** Opening INFORMATION block **

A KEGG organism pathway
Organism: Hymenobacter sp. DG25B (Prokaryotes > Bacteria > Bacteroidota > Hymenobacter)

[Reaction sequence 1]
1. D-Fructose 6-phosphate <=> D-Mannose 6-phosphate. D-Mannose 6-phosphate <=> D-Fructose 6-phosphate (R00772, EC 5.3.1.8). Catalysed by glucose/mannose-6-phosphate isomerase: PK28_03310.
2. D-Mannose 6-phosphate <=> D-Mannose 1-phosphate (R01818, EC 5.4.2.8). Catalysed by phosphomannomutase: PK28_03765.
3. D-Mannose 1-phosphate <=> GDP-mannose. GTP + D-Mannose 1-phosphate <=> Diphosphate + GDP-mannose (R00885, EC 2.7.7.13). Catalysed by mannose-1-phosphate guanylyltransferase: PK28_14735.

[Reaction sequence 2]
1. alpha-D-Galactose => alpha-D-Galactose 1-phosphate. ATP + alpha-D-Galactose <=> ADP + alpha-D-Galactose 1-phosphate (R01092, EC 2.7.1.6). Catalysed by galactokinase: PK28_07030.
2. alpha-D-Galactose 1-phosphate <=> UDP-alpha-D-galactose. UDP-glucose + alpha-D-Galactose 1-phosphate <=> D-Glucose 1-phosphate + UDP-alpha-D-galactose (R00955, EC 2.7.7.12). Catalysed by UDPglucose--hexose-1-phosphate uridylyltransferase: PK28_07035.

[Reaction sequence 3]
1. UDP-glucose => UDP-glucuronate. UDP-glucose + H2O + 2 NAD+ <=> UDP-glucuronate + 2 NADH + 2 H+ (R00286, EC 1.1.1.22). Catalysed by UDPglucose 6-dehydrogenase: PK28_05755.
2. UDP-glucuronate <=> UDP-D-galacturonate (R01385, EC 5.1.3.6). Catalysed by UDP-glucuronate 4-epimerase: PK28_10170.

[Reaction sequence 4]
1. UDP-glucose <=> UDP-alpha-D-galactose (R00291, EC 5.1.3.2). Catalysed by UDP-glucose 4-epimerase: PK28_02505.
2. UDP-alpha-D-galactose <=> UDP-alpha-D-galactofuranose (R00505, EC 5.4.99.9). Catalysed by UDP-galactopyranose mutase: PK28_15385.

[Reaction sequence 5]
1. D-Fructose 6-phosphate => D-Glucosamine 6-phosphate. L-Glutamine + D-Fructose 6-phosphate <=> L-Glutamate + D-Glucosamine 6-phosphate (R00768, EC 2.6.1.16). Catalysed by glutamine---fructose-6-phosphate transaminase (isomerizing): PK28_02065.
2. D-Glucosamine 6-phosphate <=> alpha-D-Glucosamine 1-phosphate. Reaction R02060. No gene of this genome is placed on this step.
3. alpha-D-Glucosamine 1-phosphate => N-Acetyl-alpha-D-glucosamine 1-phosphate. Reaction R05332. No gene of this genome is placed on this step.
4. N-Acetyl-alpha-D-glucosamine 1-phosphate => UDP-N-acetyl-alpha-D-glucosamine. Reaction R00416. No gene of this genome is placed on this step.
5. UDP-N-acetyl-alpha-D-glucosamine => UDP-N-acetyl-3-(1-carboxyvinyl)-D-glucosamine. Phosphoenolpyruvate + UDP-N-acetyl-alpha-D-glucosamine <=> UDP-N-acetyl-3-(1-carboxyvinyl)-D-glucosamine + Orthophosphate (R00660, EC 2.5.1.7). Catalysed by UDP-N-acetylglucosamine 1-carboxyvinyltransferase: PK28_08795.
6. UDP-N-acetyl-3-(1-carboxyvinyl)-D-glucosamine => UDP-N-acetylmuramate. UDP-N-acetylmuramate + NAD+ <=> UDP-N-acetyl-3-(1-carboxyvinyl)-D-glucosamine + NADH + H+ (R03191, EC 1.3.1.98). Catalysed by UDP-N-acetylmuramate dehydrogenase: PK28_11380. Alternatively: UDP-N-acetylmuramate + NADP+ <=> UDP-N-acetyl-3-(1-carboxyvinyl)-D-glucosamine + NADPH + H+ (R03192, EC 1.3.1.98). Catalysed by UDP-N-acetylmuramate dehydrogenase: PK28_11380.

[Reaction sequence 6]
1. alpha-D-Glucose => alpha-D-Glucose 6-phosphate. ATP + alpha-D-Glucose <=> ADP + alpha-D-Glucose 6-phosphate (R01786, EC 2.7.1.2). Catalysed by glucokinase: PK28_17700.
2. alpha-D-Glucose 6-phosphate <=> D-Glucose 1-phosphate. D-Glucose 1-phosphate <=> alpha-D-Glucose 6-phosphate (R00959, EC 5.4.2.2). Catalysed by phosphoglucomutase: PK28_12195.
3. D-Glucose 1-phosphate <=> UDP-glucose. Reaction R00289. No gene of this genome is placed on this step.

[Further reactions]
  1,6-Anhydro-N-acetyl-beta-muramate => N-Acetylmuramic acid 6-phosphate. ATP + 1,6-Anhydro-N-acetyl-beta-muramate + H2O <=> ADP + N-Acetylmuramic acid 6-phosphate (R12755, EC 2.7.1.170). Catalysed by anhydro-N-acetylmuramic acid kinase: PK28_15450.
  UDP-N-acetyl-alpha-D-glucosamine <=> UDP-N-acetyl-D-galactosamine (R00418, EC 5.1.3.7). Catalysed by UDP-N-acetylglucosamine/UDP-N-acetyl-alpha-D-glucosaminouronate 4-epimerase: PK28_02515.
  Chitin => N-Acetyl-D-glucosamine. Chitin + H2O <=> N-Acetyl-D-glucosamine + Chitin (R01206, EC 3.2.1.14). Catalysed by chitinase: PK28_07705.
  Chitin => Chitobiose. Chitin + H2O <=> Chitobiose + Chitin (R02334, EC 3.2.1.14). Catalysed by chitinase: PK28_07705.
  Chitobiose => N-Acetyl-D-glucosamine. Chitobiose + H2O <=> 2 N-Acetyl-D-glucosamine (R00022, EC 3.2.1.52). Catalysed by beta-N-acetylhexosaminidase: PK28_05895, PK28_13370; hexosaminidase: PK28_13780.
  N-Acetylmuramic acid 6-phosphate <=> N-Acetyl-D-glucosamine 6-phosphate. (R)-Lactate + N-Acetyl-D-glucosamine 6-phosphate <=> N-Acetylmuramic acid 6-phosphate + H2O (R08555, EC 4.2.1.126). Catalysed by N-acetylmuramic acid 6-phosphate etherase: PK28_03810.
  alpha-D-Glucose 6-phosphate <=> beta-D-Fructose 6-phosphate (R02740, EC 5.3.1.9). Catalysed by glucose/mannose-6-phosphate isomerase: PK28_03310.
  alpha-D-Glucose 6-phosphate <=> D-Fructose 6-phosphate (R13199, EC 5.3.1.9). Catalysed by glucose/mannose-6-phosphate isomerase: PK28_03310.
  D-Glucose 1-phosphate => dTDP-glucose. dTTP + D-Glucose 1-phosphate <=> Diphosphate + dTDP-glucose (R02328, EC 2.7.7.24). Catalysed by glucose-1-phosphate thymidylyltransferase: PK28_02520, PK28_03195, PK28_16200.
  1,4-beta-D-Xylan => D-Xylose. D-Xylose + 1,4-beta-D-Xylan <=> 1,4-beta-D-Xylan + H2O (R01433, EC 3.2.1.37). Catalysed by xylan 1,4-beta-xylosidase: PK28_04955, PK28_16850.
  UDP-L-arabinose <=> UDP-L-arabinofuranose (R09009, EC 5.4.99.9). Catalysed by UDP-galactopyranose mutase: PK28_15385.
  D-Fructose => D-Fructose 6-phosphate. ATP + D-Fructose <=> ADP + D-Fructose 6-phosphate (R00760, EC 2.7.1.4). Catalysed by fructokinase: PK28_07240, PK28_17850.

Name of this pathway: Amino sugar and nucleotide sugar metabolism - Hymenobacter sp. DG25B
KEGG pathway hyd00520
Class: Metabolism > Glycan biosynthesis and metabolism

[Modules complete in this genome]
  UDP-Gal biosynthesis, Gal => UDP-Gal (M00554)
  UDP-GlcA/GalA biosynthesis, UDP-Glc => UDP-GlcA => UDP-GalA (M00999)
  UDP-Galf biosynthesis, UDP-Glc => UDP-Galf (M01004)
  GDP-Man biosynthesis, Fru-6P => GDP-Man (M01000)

** Closing INFORMATION block **
** Opening INFORMATION block **

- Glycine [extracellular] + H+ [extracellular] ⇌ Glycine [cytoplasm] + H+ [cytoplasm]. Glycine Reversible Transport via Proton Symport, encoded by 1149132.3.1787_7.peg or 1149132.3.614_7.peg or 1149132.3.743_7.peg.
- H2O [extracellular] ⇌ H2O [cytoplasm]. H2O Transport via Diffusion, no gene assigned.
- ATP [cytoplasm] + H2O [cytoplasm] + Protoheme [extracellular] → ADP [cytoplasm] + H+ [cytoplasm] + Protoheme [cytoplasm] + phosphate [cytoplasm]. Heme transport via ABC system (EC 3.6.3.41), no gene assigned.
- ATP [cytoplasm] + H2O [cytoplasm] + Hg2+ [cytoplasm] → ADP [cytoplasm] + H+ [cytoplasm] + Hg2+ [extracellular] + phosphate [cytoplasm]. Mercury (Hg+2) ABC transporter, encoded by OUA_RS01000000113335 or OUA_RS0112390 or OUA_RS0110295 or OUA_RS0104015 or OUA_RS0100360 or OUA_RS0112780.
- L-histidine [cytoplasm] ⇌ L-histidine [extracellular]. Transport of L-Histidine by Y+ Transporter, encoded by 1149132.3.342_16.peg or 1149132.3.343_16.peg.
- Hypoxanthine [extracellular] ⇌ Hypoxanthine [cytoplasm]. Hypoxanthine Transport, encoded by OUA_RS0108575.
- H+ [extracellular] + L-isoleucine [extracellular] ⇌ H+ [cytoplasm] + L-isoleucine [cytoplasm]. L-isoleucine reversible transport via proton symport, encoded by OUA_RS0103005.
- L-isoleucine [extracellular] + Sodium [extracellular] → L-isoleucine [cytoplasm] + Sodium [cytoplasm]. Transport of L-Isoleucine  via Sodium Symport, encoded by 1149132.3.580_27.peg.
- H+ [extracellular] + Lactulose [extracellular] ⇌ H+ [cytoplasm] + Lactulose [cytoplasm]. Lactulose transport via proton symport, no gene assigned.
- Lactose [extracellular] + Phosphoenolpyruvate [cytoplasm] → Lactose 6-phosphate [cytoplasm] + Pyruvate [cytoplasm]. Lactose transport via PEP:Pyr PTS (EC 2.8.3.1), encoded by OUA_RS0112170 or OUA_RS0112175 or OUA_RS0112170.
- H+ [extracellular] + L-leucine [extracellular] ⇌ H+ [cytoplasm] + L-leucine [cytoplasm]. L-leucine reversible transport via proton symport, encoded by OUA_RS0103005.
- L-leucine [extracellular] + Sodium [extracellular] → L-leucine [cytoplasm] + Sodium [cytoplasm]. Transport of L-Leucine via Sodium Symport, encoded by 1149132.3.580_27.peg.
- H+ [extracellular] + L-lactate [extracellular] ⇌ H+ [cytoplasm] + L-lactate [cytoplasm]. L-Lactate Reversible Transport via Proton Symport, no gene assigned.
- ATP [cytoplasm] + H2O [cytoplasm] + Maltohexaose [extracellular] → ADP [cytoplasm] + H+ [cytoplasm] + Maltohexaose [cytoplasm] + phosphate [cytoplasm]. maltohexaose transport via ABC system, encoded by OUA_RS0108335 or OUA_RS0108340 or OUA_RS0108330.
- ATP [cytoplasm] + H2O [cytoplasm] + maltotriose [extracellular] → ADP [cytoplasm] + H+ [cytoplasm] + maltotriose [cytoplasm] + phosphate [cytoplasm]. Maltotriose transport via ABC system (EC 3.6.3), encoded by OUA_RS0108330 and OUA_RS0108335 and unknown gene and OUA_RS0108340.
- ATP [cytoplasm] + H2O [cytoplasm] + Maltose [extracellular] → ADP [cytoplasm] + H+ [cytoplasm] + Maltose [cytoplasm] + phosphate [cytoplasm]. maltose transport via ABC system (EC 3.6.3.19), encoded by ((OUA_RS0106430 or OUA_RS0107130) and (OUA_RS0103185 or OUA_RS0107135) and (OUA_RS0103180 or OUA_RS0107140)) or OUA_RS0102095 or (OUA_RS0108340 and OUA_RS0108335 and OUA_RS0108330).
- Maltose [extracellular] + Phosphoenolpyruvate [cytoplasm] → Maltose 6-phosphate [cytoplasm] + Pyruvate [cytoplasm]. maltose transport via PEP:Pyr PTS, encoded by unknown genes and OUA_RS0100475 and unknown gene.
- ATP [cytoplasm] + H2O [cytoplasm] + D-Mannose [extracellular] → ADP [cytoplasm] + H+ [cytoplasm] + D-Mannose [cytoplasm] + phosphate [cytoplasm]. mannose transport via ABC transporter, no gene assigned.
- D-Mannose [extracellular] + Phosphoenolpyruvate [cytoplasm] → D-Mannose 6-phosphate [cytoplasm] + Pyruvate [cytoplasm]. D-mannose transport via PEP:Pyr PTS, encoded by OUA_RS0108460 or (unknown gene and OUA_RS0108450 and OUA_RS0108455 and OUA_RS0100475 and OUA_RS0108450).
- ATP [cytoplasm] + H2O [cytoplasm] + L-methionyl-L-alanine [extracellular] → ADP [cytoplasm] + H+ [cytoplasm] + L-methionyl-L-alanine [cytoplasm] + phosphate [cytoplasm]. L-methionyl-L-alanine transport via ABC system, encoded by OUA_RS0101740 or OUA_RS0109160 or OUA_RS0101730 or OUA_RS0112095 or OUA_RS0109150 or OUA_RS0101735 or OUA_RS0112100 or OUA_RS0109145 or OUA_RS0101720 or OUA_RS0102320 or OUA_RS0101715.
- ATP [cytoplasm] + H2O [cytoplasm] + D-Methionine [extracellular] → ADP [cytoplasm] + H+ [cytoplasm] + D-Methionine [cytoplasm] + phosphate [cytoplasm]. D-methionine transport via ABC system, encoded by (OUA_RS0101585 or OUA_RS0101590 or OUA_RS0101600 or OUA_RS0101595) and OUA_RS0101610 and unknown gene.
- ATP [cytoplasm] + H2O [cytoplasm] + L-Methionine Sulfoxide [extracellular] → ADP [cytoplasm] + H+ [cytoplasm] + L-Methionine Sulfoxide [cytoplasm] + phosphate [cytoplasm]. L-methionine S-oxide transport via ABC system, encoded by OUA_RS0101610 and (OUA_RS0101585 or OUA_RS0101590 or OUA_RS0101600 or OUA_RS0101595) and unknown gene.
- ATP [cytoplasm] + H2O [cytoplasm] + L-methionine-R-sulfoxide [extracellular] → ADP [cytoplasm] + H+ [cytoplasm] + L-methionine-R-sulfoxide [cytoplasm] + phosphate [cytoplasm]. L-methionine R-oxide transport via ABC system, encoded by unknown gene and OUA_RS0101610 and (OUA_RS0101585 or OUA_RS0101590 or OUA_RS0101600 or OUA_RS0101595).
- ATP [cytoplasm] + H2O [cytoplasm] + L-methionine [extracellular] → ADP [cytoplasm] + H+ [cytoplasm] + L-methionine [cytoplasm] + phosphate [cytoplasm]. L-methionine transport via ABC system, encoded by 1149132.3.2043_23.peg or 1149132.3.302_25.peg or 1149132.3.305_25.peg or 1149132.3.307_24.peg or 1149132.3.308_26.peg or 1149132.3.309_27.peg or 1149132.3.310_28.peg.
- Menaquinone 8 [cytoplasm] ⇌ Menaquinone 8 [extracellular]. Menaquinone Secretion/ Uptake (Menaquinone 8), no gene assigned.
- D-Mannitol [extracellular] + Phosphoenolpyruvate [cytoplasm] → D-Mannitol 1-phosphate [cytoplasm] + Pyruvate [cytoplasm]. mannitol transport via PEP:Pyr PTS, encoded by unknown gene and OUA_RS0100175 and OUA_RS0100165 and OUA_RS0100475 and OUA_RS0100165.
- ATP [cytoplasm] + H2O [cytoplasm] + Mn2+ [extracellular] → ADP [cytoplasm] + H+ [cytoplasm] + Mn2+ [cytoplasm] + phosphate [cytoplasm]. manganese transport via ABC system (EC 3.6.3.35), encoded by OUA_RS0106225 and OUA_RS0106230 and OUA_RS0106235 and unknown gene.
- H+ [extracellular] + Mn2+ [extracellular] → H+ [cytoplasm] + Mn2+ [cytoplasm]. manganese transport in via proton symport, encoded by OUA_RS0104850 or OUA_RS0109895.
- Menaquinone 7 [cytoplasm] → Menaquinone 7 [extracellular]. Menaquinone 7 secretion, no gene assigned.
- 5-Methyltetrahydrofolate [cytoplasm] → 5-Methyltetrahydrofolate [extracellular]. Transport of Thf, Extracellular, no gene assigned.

** Closing INFORMATION block **
** Opening INFORMATION block **

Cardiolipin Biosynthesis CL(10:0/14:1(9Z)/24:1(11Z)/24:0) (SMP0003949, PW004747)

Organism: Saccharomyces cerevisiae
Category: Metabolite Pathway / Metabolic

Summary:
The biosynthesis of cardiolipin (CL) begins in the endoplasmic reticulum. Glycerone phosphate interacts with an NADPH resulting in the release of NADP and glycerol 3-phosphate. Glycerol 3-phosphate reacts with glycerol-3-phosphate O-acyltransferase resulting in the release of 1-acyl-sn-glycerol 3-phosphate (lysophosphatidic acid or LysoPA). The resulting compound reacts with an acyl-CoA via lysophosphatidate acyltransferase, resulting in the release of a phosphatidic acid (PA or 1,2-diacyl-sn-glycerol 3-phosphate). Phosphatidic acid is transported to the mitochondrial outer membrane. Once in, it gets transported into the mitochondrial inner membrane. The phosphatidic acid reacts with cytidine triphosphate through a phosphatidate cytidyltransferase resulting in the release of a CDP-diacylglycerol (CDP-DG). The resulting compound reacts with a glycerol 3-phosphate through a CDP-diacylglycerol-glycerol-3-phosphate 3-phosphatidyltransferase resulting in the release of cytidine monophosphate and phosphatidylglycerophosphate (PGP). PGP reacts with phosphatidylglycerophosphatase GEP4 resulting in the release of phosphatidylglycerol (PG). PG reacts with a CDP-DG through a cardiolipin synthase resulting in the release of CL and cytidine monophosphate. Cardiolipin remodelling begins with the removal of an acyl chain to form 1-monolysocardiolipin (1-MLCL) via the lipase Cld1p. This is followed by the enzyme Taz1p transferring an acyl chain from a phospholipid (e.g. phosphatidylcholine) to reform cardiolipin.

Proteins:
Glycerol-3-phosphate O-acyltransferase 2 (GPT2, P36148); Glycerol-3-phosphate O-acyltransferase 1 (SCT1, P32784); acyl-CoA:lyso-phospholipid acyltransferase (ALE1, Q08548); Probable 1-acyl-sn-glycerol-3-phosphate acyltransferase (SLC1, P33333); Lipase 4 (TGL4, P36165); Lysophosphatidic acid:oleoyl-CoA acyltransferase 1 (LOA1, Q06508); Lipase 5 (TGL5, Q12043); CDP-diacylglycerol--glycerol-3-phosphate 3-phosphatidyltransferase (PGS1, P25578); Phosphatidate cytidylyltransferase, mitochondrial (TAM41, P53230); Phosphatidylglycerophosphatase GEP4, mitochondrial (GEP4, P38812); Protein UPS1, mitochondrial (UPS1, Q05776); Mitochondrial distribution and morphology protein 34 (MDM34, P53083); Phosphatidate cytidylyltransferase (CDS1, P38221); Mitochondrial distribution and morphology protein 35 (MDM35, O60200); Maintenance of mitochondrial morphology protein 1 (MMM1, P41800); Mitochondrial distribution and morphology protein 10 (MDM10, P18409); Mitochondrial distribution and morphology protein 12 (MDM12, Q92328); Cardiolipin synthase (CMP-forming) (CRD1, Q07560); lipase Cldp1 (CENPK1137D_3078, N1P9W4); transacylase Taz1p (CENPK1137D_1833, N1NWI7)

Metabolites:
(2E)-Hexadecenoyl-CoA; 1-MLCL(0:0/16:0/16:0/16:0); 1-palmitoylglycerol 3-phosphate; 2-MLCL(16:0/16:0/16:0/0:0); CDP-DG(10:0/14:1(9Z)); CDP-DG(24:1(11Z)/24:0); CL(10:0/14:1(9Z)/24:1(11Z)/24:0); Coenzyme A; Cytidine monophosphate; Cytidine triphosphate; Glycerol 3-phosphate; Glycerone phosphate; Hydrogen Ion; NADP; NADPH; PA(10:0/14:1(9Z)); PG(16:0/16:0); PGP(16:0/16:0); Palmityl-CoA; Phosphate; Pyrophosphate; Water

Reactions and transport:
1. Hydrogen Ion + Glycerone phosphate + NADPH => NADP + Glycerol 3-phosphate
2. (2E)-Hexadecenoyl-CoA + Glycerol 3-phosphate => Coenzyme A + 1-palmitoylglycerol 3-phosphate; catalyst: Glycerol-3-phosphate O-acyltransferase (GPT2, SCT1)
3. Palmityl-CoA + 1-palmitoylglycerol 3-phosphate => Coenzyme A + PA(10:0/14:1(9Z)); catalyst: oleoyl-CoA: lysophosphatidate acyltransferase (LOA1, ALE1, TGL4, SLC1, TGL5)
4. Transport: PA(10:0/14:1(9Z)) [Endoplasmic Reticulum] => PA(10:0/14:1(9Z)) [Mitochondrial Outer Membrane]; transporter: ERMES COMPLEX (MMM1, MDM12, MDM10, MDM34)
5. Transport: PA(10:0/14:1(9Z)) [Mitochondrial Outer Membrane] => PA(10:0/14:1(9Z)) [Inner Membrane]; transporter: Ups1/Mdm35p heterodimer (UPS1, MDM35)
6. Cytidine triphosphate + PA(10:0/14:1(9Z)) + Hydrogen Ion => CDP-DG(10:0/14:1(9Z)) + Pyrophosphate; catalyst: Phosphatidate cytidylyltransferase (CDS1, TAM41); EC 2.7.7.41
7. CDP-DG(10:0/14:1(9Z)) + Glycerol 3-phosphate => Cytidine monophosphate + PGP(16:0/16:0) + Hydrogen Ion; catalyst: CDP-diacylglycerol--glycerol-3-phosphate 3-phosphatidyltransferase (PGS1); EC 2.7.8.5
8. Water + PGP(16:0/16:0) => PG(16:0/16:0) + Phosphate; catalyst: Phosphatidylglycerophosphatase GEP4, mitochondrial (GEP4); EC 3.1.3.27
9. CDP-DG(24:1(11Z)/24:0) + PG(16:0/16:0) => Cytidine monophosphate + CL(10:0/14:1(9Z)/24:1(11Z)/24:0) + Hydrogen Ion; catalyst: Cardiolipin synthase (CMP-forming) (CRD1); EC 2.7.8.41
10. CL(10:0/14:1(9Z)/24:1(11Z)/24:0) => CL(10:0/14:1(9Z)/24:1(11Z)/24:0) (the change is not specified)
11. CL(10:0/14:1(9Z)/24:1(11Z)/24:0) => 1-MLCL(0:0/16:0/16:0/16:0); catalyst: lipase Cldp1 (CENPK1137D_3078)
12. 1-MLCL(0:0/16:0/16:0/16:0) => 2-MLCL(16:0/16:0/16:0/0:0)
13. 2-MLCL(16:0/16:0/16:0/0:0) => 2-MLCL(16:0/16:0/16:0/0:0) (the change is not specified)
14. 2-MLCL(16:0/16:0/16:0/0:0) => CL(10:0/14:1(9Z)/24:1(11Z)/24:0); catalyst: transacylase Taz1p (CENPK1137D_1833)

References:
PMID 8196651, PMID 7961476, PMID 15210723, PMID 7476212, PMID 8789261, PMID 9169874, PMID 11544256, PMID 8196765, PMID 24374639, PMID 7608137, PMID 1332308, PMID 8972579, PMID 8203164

** Closing INFORMATION block **

[INSTRUCTIONS FOR THE TASK] Return, unchanged, the run of lines above that opens with the line containing "2. UDP-glucuronate <=>" and closes with the line containing "1. D-Fructose 6-phosphate =>". Include both.

[RESPONSE TO THE EXERCISE]
2. UDP-glucuronate <=> UDP-D-galacturonate (R01385, EC 5.1.3.6). Catalysed by UDP-glucuronate 4-epimerase: PK28_10170.

[Reaction sequence 4]
1. UDP-glucose <=> UDP-alpha-D-galactose (R00291, EC 5.1.3.2). Catalysed by UDP-glucose 4-epimerase: PK28_02505.
2. UDP-alpha-D-galactose <=> UDP-alpha-D-galactofuranose (R00505, EC 5.4.99.9). Catalysed by UDP-galactopyranose mutase: PK28_15385.

[Reaction sequence 5]
1. D-Fructose 6-phosphate => D-Glucosamine 6-phosphate. L-Glutamine + D-Fructose 6-phosphate <=> L-Glutamate + D-Glucosamine 6-phosphate (R00768, EC 2.6.1.16). Catalysed by glutamine---fructose-6-phosphate transaminase (isomerizing): PK28_02065.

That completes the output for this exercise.